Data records
▼

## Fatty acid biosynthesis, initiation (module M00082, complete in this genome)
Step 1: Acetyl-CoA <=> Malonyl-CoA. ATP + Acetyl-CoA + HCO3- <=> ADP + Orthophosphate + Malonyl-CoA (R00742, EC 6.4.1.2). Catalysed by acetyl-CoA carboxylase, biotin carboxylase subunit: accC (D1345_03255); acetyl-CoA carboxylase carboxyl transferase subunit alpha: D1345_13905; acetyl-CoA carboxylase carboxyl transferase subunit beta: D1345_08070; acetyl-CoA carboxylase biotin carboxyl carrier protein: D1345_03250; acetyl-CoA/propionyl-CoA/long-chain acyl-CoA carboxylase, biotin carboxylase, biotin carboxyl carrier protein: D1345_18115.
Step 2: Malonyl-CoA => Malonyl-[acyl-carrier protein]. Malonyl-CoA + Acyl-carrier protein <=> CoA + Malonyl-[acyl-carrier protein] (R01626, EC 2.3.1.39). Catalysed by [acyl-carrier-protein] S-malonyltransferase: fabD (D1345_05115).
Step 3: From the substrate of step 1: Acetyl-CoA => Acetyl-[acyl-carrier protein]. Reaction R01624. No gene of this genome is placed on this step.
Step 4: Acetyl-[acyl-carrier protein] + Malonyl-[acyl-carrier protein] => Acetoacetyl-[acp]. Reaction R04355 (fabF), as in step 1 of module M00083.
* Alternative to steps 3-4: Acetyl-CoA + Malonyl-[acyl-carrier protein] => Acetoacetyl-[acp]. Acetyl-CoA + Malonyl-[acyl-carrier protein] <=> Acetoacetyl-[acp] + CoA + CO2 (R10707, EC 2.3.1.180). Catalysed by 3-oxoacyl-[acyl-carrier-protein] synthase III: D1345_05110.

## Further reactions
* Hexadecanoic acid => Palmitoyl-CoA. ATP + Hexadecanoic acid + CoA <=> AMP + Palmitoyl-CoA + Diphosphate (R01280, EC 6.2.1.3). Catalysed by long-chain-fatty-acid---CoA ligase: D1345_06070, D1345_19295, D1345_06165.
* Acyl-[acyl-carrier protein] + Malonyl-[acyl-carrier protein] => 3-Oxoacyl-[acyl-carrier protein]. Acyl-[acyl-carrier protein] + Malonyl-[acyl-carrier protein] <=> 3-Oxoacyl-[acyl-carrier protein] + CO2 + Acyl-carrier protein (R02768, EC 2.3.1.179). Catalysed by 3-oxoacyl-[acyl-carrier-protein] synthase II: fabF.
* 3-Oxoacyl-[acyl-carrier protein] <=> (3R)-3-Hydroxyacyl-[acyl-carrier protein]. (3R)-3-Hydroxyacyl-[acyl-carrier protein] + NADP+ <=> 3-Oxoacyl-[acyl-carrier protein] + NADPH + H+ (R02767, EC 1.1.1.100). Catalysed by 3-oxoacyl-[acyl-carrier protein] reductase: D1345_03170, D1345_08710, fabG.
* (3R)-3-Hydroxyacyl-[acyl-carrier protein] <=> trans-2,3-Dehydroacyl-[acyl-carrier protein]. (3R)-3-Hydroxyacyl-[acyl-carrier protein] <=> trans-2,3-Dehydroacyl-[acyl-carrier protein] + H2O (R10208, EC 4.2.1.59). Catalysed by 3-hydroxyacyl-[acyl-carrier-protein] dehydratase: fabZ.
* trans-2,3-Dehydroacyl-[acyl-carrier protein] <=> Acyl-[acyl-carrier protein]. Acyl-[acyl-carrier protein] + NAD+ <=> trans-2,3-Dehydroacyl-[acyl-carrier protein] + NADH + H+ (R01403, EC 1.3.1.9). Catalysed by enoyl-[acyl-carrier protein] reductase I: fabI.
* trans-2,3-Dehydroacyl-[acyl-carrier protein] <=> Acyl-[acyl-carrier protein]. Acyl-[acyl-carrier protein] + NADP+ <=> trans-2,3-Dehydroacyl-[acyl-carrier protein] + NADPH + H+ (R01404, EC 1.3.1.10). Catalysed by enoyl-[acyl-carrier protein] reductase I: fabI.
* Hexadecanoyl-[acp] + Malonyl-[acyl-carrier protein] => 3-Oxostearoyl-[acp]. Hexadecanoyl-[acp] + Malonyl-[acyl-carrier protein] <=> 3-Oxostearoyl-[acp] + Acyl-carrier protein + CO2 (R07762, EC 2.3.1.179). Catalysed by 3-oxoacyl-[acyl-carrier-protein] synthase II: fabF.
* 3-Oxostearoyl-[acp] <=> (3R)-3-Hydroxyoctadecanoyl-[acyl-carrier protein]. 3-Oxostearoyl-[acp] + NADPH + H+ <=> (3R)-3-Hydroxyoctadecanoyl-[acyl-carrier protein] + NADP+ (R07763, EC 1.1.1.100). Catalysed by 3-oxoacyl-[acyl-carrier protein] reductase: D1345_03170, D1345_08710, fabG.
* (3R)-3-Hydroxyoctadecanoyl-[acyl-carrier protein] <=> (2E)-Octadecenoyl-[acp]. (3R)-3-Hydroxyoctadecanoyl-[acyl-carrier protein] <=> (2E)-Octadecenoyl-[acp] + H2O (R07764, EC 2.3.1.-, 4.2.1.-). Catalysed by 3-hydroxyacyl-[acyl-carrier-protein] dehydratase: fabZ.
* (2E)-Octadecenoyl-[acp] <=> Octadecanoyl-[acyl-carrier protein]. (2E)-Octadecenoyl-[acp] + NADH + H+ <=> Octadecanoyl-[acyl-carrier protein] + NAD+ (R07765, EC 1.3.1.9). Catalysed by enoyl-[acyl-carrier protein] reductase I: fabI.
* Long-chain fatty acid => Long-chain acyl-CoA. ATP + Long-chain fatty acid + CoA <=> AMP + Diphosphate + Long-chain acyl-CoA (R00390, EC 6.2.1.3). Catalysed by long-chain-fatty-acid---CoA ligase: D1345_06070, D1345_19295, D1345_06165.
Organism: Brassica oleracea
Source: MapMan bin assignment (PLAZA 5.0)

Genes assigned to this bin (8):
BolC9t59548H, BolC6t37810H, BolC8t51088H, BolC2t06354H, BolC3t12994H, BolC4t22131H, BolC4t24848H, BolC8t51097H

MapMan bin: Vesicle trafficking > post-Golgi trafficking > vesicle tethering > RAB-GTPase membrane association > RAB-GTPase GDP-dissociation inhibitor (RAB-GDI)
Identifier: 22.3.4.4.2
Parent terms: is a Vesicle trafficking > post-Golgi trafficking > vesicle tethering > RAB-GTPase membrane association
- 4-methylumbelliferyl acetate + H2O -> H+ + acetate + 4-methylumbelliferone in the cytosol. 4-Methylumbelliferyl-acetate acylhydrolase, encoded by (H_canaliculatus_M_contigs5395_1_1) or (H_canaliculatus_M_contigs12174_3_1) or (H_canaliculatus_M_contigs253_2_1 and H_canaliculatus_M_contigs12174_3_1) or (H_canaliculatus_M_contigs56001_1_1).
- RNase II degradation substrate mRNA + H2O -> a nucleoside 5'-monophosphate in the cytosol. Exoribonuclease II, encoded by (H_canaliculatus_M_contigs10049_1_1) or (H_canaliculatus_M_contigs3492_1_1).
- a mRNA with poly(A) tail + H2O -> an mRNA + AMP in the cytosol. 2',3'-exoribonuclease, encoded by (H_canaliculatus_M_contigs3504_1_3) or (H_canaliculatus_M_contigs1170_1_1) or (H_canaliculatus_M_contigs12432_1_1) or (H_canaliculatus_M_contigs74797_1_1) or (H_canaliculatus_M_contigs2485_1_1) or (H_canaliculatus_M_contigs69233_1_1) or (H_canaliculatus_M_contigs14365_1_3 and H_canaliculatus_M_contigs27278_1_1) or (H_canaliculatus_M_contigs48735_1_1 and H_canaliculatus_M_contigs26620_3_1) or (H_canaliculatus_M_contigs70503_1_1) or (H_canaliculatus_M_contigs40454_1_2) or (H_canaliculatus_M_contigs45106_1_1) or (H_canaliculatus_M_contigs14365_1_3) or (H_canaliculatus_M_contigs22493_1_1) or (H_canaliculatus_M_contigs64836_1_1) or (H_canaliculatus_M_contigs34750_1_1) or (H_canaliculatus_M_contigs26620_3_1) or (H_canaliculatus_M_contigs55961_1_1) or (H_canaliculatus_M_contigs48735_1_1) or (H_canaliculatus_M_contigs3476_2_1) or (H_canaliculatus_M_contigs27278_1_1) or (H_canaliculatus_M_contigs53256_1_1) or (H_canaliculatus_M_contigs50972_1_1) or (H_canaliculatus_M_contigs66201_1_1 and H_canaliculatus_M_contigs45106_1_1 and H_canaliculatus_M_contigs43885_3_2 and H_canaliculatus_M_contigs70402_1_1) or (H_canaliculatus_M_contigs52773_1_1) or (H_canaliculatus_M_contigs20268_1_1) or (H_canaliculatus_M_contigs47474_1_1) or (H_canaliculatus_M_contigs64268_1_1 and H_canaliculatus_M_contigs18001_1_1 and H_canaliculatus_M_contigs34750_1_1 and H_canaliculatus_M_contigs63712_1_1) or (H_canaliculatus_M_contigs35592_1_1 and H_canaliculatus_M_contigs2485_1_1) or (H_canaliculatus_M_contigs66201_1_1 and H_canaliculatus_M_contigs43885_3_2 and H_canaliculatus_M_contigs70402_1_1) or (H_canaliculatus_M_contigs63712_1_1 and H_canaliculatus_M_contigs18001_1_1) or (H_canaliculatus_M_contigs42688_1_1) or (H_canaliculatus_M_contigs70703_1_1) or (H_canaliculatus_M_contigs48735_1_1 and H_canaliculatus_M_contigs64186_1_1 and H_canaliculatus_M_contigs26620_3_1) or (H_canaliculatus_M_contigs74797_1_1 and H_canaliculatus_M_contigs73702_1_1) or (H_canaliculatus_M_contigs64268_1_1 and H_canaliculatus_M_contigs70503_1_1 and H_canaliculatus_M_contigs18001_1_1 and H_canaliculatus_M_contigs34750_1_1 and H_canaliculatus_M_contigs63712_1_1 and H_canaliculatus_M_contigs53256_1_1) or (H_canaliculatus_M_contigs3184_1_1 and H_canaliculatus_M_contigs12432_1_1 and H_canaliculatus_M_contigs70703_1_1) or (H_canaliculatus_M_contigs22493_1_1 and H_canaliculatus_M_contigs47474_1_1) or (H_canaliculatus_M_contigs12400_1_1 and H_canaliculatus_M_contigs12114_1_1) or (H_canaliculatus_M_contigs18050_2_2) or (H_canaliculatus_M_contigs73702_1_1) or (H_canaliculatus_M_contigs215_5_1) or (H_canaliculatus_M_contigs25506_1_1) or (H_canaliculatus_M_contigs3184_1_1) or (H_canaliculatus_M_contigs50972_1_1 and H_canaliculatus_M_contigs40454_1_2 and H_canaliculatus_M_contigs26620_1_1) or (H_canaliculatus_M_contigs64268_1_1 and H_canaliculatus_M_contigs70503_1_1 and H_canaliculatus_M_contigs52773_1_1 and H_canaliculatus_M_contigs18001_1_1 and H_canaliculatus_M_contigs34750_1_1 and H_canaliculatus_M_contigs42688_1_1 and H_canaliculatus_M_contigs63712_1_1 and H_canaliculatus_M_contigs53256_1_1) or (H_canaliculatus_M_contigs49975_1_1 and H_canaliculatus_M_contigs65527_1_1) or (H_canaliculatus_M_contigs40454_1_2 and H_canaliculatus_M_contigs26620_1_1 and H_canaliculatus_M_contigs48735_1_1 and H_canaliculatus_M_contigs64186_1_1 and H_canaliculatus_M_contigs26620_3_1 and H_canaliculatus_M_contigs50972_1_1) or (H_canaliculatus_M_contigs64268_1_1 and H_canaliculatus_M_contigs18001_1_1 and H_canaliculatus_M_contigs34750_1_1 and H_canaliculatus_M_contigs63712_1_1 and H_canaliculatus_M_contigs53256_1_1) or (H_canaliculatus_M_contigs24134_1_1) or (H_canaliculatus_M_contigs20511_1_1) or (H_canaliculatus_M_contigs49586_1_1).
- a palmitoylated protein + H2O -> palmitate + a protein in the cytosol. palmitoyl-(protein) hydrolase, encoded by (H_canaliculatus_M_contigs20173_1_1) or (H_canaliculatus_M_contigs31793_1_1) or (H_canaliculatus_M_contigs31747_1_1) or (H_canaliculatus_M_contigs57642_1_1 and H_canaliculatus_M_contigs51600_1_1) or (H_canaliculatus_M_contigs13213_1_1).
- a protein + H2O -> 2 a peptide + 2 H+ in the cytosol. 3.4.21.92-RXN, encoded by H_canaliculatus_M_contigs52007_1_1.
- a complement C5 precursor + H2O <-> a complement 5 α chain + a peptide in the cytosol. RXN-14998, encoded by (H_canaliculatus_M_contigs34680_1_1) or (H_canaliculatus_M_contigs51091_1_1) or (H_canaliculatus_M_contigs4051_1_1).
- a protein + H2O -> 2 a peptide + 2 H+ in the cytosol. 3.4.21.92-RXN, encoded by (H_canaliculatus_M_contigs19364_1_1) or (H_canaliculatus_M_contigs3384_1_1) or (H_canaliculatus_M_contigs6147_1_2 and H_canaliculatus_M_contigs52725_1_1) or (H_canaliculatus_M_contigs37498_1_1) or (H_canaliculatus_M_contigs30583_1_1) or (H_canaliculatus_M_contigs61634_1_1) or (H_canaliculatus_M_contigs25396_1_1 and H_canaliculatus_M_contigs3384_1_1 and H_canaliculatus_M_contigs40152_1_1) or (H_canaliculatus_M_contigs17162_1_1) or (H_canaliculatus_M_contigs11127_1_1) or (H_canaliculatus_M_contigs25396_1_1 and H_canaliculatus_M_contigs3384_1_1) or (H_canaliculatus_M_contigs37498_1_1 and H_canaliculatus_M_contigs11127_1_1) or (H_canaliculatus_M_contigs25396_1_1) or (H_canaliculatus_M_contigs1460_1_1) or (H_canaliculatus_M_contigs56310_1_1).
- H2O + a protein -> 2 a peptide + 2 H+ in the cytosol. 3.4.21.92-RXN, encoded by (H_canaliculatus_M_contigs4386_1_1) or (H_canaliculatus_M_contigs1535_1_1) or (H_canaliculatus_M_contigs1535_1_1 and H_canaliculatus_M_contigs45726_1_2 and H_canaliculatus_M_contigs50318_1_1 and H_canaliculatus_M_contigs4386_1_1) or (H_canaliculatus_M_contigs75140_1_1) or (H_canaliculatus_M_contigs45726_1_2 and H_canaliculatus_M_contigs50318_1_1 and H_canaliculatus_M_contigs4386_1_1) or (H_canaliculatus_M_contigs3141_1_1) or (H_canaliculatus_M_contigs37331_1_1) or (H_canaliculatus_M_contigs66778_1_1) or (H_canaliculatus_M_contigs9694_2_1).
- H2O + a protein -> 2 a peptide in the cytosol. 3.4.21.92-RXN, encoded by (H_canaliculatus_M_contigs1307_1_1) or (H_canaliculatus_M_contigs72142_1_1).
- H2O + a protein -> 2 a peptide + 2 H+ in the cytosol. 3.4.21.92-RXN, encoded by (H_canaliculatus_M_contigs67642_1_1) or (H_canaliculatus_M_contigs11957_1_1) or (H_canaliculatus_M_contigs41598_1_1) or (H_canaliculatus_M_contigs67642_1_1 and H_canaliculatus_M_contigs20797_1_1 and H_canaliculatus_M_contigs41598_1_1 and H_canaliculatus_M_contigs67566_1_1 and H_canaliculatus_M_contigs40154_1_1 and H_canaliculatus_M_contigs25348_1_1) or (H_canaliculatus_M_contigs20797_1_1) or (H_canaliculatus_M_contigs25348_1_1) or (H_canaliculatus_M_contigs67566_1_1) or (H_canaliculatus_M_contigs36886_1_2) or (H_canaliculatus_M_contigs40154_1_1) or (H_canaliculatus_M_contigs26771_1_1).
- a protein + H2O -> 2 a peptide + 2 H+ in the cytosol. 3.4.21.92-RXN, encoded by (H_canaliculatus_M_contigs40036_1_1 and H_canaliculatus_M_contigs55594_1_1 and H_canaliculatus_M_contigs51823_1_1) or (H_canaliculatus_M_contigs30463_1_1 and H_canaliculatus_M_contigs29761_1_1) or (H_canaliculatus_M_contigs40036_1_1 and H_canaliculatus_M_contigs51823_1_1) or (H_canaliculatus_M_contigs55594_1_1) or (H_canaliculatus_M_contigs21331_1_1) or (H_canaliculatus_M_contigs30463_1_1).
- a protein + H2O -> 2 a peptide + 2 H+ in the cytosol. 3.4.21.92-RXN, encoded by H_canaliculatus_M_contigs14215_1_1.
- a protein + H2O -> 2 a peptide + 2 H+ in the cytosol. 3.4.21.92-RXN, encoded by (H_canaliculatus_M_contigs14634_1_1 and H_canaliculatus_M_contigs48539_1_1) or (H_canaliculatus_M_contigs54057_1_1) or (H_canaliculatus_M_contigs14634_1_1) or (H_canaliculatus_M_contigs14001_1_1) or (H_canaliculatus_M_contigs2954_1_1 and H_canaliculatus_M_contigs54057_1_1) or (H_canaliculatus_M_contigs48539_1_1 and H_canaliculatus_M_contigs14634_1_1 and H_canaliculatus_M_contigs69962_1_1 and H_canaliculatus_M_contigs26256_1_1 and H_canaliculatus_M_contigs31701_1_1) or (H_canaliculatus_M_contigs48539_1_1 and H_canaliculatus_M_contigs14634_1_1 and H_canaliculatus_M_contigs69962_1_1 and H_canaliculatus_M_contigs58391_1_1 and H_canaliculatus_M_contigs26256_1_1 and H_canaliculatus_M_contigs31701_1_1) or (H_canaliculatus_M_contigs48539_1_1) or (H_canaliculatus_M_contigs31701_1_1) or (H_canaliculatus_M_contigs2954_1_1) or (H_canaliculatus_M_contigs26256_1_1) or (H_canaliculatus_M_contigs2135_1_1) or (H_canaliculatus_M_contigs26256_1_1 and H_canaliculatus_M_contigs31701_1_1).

▲

**Required action:** Once you have identified the lines above that contain "Acetoacetyl", copy each of them.

**Expected answer:**
Step 4: Acetyl-[acyl-carrier protein] + Malonyl-[acyl-carrier protein] => Acetoacetyl-[acp]. Reaction R04355 (fabF), as in step 1 of module M00083.
* Alternative to steps 3-4: Acetyl-CoA + Malonyl-[acyl-carrier protein] => Acetoacetyl-[acp]. Acetyl-CoA + Malonyl-[acyl-carrier protein] <=> Acetoacetyl-[acp] + CoA + CO2 (R10707, EC 2.3.1.180). Catalysed by 3-oxoacyl-[acyl-carrier-protein] synthase III: D1345_05110.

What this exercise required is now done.